Activity: Each line of the listing below, from the very first to the one that contains "reaction | equation", is to be retyped exactly as it stands.

Material provided:

MapMan bin: RNA > processing > 3' end processing > Clp1;RNA
Species: Chlamydomonas reinhardtii
Database: MapMan bin assignment (MapMan 3, JGI v5.5)
Parent terms: is a RNA > processing > 3' end processing
Child terms with annotated genes: RNA > processing > 3' end processing > Clp1;RNA > processing (1)

RNA > processing > 3' end processing > Clp1;RNA > processing (1):
CHLRE_03g194800v5
One subsystem of AGORA2 Microbacterium paraoxydans 77MFTsu3 2, a genome-scale metabolic model of Microbacterium paraoxydans 77MFTsu3 2, version 2.01: 8 reactions and 17 genes.
Reactions are grouped by the subsystem they have in other AGORA2 strains.

reaction | equation | compartment | EC | gene rule | PMID
2-dehydro-3-deoxy-6-phosphogalactonate aldolase | 2-Dehydro-3-deoxy-D-galactonate 6-phosphate ⇌ Glyceraldehyde 3-phosphate + Pyruvate | cytoplasm | 4.1.2.21 | g.29982.CDS.891 | -
galactose-6-phosphate isomerase | 6-Phospho-D-galactose ⇌ D-Tagatose 6-phosphate | cytoplasm | 5.3.1.26 | g.29982.CDS.2066 | -
b-galactosidase | H2O + Lactose → D-Galactose + D-glucose | cytoplasm | 3.2.1.23 | g.29982.CDS.977 or g.29982.CDS.2498 or g.29982.CDS.2280 or g.29982.CDS.781 or g.29982.CDS.1551 or g.29982.CDS.2271 or g.29982.CDS.1812 or g.29982.CDS.1523 or g.29982.CDS.2222 or g.29982.CDS.1551 or g.29982.CDS.781 or g.29982.CDS.1812 or g.29982.CDS.2271 or g.29982.CDS.977 or g.29982.CDS.2280 or g.29982.CDS.2498 or g.29982.CDS.1523 or g.29982.CDS.2222 | -
Galactokinase | ATP + D-Galactose → ADP + D-galactopyranose 1-phosphate + H+ | cytoplasm | 2.7.1.6 | g.29982.CDS.375 | -
Galactose-1-Phosphate Uridylyltransferase | D-galactopyranose 1-phosphate + H+ + UTP ⇌ Diphosphate + UDP-D-galactose(2-) | cytoplasm | 2.7.7.10, 2.7.7.64 | g.29982.CDS.800 | -
UDPglucose 4-Epimerase | UDPglucose ⇌ UDP-D-galactose(2-) | cytoplasm | 5.1.3.2 | g.29982.CDS.192 or g.29982.CDS.443 or g.29982.CDS.2425 | -
UDPglucose-Hexose-1-Phosphate Uridylyltransferase | D-galactopyranose 1-phosphate + UDPglucose ⇌ D-Glucose 1-phosphate + UDP-D-galactose(2-) | cytoplasm | 2.7.7.12 | - | -
UTP-Glucose-1-Phosphate Uridylyltransferase | D-Glucose 1-phosphate + H+ + UTP ⇌ Diphosphate + UDPglucose | cytoplasm | 2.7.7.9 | g.29982.CDS.3081 | -

Genes: g.29982.CDS.891, g.29982.CDS.2066, g.29982.CDS.375, g.29982.CDS.800, g.29982.CDS.3081, g.29982.CDS.977, g.29982.CDS.2498, g.29982.CDS.2280, g.29982.CDS.781, g.29982.CDS.1551, g.29982.CDS.2271, g.29982.CDS.1812, g.29982.CDS.1523, g.29982.CDS.2222, g.29982.CDS.192, g.29982.CDS.443, g.29982.CDS.2425

Subsystem: Galactose metabolism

Solution to this problem:
MapMan bin: RNA > processing > 3' end processing > Clp1;RNA
Species: Chlamydomonas reinhardtii
Database: MapMan bin assignment (MapMan 3, JGI v5.5)
Parent terms: is a RNA > processing > 3' end processing
Child terms with annotated genes: RNA > processing > 3' end processing > Clp1;RNA > processing (1)

RNA > processing > 3' end processing > Clp1;RNA > processing (1):
CHLRE_03g194800v5
One subsystem of AGORA2 Microbacterium paraoxydans 77MFTsu3 2, a genome-scale metabolic model of Microbacterium paraoxydans 77MFTsu3 2, version 2.01: 8 reactions and 17 genes.
Reactions are grouped by the subsystem they have in other AGORA2 strains.

reaction | equation | compartment | EC | gene rule | PMID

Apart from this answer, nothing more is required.